Jorge Chanza

Personal information
- Full name: Jorge Chanza Zapata
- Date of birth: 20 March 1998 (age 28)
- Place of birth: Segorbe, Spain
- Height: 1.82 m (6 ft 0 in)
- Position: Goalkeeper

Team information
- Current team: Utebo
- Number: 1

Youth career
- 2004–2014: Villarreal
- 2014–2016: Valencia
- 2016–2017: Valladolid

Senior career*
- Years: Team / Apps / (Gls)
- 2017–2018: Eldense / 0 / (0)
- 2018–2019: Ciudad de Ibiza / 14 / (0)
- 2019–2022: Sant Rafel / 47 / (0)
- 2022–2023: Ibiza / 1 / (0)
- 2023–: Utebo / 40 / (0)

= Jorge Chanza =

Spanish footballer

Jorge Chanza Zapata (born 20 March 1998) is a Spanish professional footballer who plays as a goalkeeper for Segunda Federación club Utebo.

==Club career==
Born in Segorbe, Castellón, Valencian Community, Chanza played for Villarreal CF, Valencia CF and Real Valladolid as a youth. On 28 July 2017, he signed for Tercera División side CD Eldense, but spent the campaign as a backup to veteran Chema.
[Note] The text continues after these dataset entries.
L-tryptophan biosynthesis in Wickerhamomyces anomalus (Yeast) (Hansenula anomala)

Class: Amino-acid biosynthesis

Sub-pathway: L-tryptophan from chorismate
Step 3 of 5: N-(5'-phosphoribosyl)anthranilate isomerase, gene TRP1, UniProt Q875I3, EC 5.3.1.24
  N-(5-phospho-beta-D-ribosyl)anthranilate = 1-(2-carboxyphenylamino)-1-deoxy-D-ribulose 5-phosphate [RHEA:21540]
Pathway: L-leucine biosynthesis
Organism: Phenylobacterium zucineum (strain HLK1)

Class: Amino-acid biosynthesis

Sub-pathway: L-leucine from 3-methyl-2-oxobutanoate
Step 2 of 4: 3-isopropylmalate dehydratase large subunit, gene leuC (PHZ_c0107), UniProt B4RCC2, EC 4.2.1.33
  (2R,3S)-3-isopropylmalate = (2S)-2-isopropylmalate [RHEA:32287]
  Cofactors: [4Fe-4S] cluster
  Evidence for the pathway: by sequence model
Step 2 of 4: 3-isopropylmalate dehydratase small subunit, gene leuD (PHZ_c0105), UniProt B4RCC0, EC 4.2.1.33
  (2R,3S)-3-isopropylmalate = (2S)-2-isopropylmalate [RHEA:32287]
  Evidence for the pathway: by sequence model
Organism: Escherichia coli (strain K12)

Sub-pathway: glycine from L-serine
Step 1 of 1: Serine hydroxymethyltransferase, gene glyA (b2551), UniProt P0A825, EC 2.1.2.1
  (6R)-5,10-methylene-5,6,7,8-tetrahydrofolate + glycine + H2O = (6S)-5,6,7,8-tetrahydrofolate + L-serine [RHEA:15481] PMID:10858298, PMID:12773539, PMID:1517215, PMID:19883126, PMID:3891721, PMID:7925461
  L-allo-threonine = acetaldehyde + glycine [RHEA:26209] PMID:10858298, PMID:1517215, PMID:19883126, PMID:3891721
  (6R)-5,10-methenyltetrahydrofolate + H2O = (6S)-5-formyl-5,6,7,8-tetrahydrofolate + H(+) [RHEA:34767] PMID:10858298, PMID:2201683
  Cofactors: pyridoxal 5'-phosphate
  Location: Cytoplasm
  Evidence for the pathway: curator inference

Pathway: glycine biosynthesis (amino-acid biosynthesis) in Escherichia coli (strain K12).
Organism: Corynebacterium urealyticum (strain ATCC 43042 / DSM 7109)

Sub-pathway: L-isoleucine from 2-oxobutanoate
Step 2 of 4: Ketol-acid reductoisomerase (NADP(+)), gene ilvC (cu0755), UniProt B1VG26, EC 1.1.1.86
  (2R)-2,3-dihydroxy-3-methylbutanoate + NADP(+) = (2S)-2-acetolactate + NADPH + H(+) [RHEA:22068]
  (2R,3R)-2,3-dihydroxy-3-methylpentanoate + NADP(+) = (S)-2-ethyl-2-hydroxy-3-oxobutanoate + NADPH + H(+) [RHEA:13493]
  Cofactors: Mg(2+)
  Function: Involved in the biosynthesis of branched-chain amino acids (BCAA). Catalyzes an alkyl-migration followed by a ketol-acid reduction of (S)-2-acetolactate (S2AL) to yield (R)-2,3-dihydroxy-isovalerate. In the isomerase reaction, S2AL is rearranged via a Mg-dependent methyl migration to produce 3-hydroxy-3-methyl-2-ketobutyrate (HMKB). In the reductase reaction, this 2-ketoacid undergoes a metal-dependent reduction by NADPH to yield (R)-2,3-dihydroxy-isovalerate.
  Evidence for the pathway: by sequence model

Pathway: L-isoleucine biosynthesis (amino-acid biosynthesis) in Corynebacterium urealyticum (strain ATCC 43042 / DSM 7109).
Organism: Shigella boydii serotype 18 (strain CDC 3083-94 / BS512)

Sub-pathway: L-leucine from 3-methyl-2-oxobutanoate
Step 1 of 4: 2-isopropylmalate synthase, gene leuA (SbBS512_E0068), UniProt B2U281, EC 2.3.3.13
  3-methyl-2-oxobutanoate + acetyl-CoA + H2O = (2S)-2-isopropylmalate + CoA + H(+) [RHEA:21524]
  Cofactors: Mn(2+)
  Location: Cytoplasm
  Evidence for the pathway: by sequence model
Step 2 of 4: 3-isopropylmalate dehydratase large subunit, gene leuC (SbBS512_E0066), UniProt B2U279, EC 4.2.1.33
  (2R,3S)-3-isopropylmalate = (2S)-2-isopropylmalate [RHEA:32287]
  Cofactors: [4Fe-4S] cluster
  Evidence for the pathway: by sequence model
Step 2 of 4: 3-isopropylmalate dehydratase small subunit, gene leuD (SbBS512_E0065), UniProt B2U278, EC 4.2.1.33
  (2R,3S)-3-isopropylmalate = (2S)-2-isopropylmalate [RHEA:32287]
  Function: Catalyzes the isomerization between 2-isopropylmalate and 3-isopropylmalate, via the formation of 2-isopropylmaleate.
  Evidence for the pathway: by sequence model

Pathway: L-leucine biosynthesis (amino-acid biosynthesis) in Shigella boydii serotype 18 (strain CDC 3083-94 / BS512).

On 30 July 2018, Chanza moved to UD Ibiza in Segunda División B, being the third-choice option in the main squad while playing for farm teams Ciudad de Ibiza CF and CF Sant Rafel. On 5 July 2021, after the main squad's promotion to Segunda División, he renewed his contract for a further year.

A backup to Germán Parreño and Álex Domínguez in 2021–22, Chanza played regularly for Sant Rafel as they suffered relegation. Still a third-choice to Germán and Daniel Fuzato in 2022–23, he made his professional debut on 20 May 2023, replacing Germán late into a 1–0 home win over Real Zaragoza, as his side were already relegated.

Chanza moved to Segunda Federación side Utebo FC in 2023, and renewed his contract for a further year on 22 April 2024.